▸ **Required work**
Return exactly the lines of the records below, starting at the line that contains "- l(3)S020114: l(3)S020114<S020114>" and ending at the line that contains "Database: Gene Ontology annotations", with both of those lines kept.

▸ **Stored entries**
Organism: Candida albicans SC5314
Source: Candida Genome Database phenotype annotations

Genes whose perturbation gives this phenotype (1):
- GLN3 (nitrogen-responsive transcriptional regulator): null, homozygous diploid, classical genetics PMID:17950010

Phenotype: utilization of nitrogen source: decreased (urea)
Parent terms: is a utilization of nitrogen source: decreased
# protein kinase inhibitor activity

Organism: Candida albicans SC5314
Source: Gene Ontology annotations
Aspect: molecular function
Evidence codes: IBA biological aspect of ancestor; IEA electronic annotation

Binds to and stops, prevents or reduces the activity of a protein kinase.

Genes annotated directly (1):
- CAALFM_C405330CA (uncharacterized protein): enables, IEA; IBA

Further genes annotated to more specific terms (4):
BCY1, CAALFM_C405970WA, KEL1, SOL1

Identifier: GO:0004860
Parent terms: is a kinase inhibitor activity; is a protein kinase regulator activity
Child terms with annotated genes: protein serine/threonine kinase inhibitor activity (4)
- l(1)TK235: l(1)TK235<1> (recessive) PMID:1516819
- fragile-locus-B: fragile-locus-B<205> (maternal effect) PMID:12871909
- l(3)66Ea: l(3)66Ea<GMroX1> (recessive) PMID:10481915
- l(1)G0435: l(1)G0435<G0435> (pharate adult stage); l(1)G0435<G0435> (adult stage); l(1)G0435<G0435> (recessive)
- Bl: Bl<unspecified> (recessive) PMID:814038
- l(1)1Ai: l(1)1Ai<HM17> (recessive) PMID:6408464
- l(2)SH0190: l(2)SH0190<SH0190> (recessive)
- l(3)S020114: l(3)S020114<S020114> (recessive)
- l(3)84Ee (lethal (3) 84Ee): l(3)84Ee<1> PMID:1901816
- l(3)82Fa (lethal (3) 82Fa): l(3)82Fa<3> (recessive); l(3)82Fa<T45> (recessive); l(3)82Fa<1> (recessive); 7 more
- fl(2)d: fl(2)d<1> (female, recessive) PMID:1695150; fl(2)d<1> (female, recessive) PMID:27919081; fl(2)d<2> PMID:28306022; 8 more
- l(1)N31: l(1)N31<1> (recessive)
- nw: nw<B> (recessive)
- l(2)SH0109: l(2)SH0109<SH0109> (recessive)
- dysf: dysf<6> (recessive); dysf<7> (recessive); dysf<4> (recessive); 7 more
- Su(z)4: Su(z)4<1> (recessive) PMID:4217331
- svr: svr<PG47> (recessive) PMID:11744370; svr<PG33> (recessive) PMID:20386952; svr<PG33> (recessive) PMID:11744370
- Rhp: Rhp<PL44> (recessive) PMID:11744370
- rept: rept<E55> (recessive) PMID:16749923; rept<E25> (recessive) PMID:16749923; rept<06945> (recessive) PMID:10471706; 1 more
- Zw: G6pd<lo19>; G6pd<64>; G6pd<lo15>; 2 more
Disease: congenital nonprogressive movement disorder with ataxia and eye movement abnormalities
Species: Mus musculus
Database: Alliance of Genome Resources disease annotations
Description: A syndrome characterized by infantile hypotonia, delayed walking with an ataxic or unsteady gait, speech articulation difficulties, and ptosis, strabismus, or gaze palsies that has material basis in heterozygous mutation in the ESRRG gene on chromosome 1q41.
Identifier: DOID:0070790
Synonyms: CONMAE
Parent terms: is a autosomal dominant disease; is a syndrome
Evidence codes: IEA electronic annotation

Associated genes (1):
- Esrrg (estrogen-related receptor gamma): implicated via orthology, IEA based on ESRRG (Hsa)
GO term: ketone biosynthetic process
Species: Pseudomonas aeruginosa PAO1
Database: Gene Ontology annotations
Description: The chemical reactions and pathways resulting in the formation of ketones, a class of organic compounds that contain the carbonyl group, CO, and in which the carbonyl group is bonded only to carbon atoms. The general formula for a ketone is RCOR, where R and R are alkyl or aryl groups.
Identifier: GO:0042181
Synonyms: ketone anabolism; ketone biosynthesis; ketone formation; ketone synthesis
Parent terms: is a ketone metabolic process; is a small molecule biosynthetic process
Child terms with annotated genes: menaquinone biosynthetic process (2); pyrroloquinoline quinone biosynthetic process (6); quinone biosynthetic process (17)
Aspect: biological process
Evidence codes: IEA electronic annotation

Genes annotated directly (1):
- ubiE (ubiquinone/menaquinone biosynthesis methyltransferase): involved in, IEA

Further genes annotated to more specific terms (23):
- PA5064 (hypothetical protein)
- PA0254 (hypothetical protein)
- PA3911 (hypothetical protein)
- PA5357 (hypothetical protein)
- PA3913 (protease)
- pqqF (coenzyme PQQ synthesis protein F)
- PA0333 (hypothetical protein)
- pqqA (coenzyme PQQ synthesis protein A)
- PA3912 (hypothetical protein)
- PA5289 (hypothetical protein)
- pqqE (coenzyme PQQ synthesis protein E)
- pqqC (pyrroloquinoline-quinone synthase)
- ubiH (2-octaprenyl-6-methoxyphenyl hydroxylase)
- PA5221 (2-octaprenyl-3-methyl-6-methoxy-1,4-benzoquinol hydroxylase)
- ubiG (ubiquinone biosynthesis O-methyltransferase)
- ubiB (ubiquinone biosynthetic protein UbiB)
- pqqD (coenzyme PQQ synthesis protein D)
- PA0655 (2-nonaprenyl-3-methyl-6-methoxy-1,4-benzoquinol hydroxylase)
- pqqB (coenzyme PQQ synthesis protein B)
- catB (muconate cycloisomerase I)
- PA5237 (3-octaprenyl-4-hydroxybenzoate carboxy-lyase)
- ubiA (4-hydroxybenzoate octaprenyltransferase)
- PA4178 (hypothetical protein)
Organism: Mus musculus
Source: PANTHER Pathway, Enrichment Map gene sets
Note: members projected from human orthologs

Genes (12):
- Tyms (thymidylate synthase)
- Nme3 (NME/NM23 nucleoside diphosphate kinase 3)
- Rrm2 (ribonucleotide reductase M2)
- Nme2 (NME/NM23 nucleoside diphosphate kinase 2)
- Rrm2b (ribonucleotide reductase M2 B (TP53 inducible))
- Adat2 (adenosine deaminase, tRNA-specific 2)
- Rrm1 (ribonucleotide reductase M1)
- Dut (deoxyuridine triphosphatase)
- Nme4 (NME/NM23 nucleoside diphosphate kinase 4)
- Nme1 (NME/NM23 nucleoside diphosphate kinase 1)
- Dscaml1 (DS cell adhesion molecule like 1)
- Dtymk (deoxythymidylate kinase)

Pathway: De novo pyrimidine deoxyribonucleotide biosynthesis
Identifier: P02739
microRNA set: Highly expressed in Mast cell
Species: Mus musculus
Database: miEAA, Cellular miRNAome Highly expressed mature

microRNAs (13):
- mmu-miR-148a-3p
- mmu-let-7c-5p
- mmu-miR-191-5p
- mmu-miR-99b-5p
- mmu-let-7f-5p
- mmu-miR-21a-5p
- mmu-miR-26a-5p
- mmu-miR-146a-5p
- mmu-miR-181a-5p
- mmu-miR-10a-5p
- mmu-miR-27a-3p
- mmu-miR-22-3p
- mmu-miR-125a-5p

▸ **Answer space**
- l(3)S020114: l(3)S020114<S020114> (recessive)
- l(3)84Ee (lethal (3) 84Ee): l(3)84Ee<1> PMID:1901816
- l(3)82Fa (lethal (3) 82Fa): l(3)82Fa<3> (recessive); l(3)82Fa<T45> (recessive); l(3)82Fa<1> (recessive); 7 more
- fl(2)d: fl(2)d<1> (female, recessive) PMID:1695150; fl(2)d<1> (female, recessive) PMID:27919081; fl(2)d<2> PMID:28306022; 8 more
- l(1)N31: l(1)N31<1> (recessive)
- nw: nw<B> (recessive)
- l(2)SH0109: l(2)SH0109<SH0109> (recessive)
- dysf: dysf<6> (recessive); dysf<7> (recessive); dysf<4> (recessive); 7 more
- Su(z)4: Su(z)4<1> (recessive) PMID:4217331
- svr: svr<PG47> (recessive) PMID:11744370; svr<PG33> (recessive) PMID:20386952; svr<PG33> (recessive) PMID:11744370
- Rhp: Rhp<PL44> (recessive) PMID:11744370
- rept: rept<E55> (recessive) PMID:16749923; rept<E25> (recessive) PMID:16749923; rept<06945> (recessive) PMID:10471706; 1 more
- Zw: G6pd<lo19>; G6pd<64>; G6pd<lo15>; 2 more
Disease: congenital nonprogressive movement disorder with ataxia and eye movement abnormalities
Species: Mus musculus
Database: Alliance of Genome Resources disease annotations
Description: A syndrome characterized by infantile hypotonia, delayed walking with an ataxic or unsteady gait, speech articulation difficulties, and ptosis, strabismus, or gaze palsies that has material basis in heterozygous mutation in the ESRRG gene on chromosome 1q41.
Identifier: DOID:0070790
Synonyms: CONMAE
Parent terms: is a autosomal dominant disease; is a syndrome
Evidence codes: IEA electronic annotation

Associated genes (1):
- Esrrg (estrogen-related receptor gamma): implicated via orthology, IEA based on ESRRG (Hsa)
GO term: ketone biosynthetic process
Species: Pseudomonas aeruginosa PAO1
Database: Gene Ontology annotations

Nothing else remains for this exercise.